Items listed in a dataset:
↓
PMC5945521-oncotarget-09-20323-s002.docx-1-MYCN High And P53 High Upregulated Genes MYCN
Homo sapiens, Enrichr library Rummagene transcription factors

Study: PMC5945521
Set type: gene sets mined from supplementary tables of open-access papers
Resource: https://rummagene.com/

Genes (37):
- ACER2 (alkaline ceramidase 2)
- AMZ2 (archaelysin family metallopeptidase 2)
- ARHGEF3 (Rho guanine nucleotide exchange factor 3)
- ARSG (arylsulfatase G)
- CPE (carboxypeptidase E)
- CSF1 (colony stimulating factor 1)
- DGKA (diacylglycerol kinase alpha)
- DNAJC16 (DnaJ heat shock protein family (Hsp40) member C16)
- DRAM1 (DNA damage regulated autophagy modulator 1)
- EBI3 (Epstein-Barr virus induced 3)
- EPS8L2 (EPS8 signaling adaptor L2)
- FCHO2 (FCH and mu domain containing endocytic adaptor 2)
- LSP1 (lymphocyte specific protein 1)
- MAFK (MAF bZIP transcription factor K)
- MED23 (mediator complex subunit 23)
- MIB2 (MIB E3 ubiquitin protein ligase 2)
- PGPEP1 (pyroglutamyl-peptidase I)
- PLCXD2 (phosphatidylinositol specific phospholipase C X domain containing 2)
- PPM1D (protein phosphatase, Mg2+/Mn2+ dependent 1D)
- PTPN22 (protein tyrosine phosphatase non-receptor type 22)
- RAB1A (RAB1A, member RAS oncogene family)
- RCL1 (RNA terminal phosphate cyclase like 1)
- REEP2 (receptor accessory protein 2)
- RETSAT (retinol saturase)
- SSPN (sarcospan)
- STX12 (syntaxin 12)
- STXBP3 (syntaxin binding protein 3)
- SYT1 (synaptotagmin 1)
- TMEM87B (transmembrane protein 87B)
- TSKU (tsukushi, small leucine rich proteoglycan)
- TSSK3 (testis specific serine kinase 3)
- XPR1 (xenotropic and polytropic retrovirus receptor 1)
- YPEL5 (yippee like 5)
- ZNF266 (zinc finger protein 266)
- ZNF383 (zinc finger protein 383)
- ZNF561 (zinc finger protein 561)
- ZNF562 (zinc finger protein 562)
↑
INSTRUCTIONS FOR THE TASK: Reproduce the data shown above exactly.

ANSWER FOR THIS EXERCISE:
PMC5945521-oncotarget-09-20323-s002.docx-1-MYCN High And P53 High Upregulated Genes MYCN
Homo sapiens, Enrichr library Rummagene transcription factors

Study: PMC5945521
Set type: gene sets mined from supplementary tables of open-access papers
Resource: https://rummagene.com/

Genes (37):
- ACER2 (alkaline ceramidase 2)
- AMZ2 (archaelysin family metallopeptidase 2)
- ARHGEF3 (Rho guanine nucleotide exchange factor 3)
- ARSG (arylsulfatase G)
- CPE (carboxypeptidase E)
- CSF1 (colony stimulating factor 1)
- DGKA (diacylglycerol kinase alpha)
- DNAJC16 (DnaJ heat shock protein family (Hsp40) member C16)
- DRAM1 (DNA damage regulated autophagy modulator 1)
- EBI3 (Epstein-Barr virus induced 3)
- EPS8L2 (EPS8 signaling adaptor L2)
- FCHO2 (FCH and mu domain containing endocytic adaptor 2)
- LSP1 (lymphocyte specific protein 1)
- MAFK (MAF bZIP transcription factor K)
- MED23 (mediator complex subunit 23)
- MIB2 (MIB E3 ubiquitin protein ligase 2)
- PGPEP1 (pyroglutamyl-peptidase I)
- PLCXD2 (phosphatidylinositol specific phospholipase C X domain containing 2)
- PPM1D (protein phosphatase, Mg2+/Mn2+ dependent 1D)
- PTPN22 (protein tyrosine phosphatase non-receptor type 22)
- RAB1A (RAB1A, member RAS oncogene family)
- RCL1 (RNA terminal phosphate cyclase like 1)
- REEP2 (receptor accessory protein 2)
- RETSAT (retinol saturase)
- SSPN (sarcospan)
- STX12 (syntaxin 12)
- STXBP3 (syntaxin binding protein 3)
- SYT1 (synaptotagmin 1)
- TMEM87B (transmembrane protein 87B)
- TSKU (tsukushi, small leucine rich proteoglycan)
- TSSK3 (testis specific serine kinase 3)
- XPR1 (xenotropic and polytropic retrovirus receptor 1)
- YPEL5 (yippee like 5)
- ZNF266 (zinc finger protein 266)
- ZNF383 (zinc finger protein 383)
- ZNF561 (zinc finger protein 561)
- ZNF562 (zinc finger protein 562)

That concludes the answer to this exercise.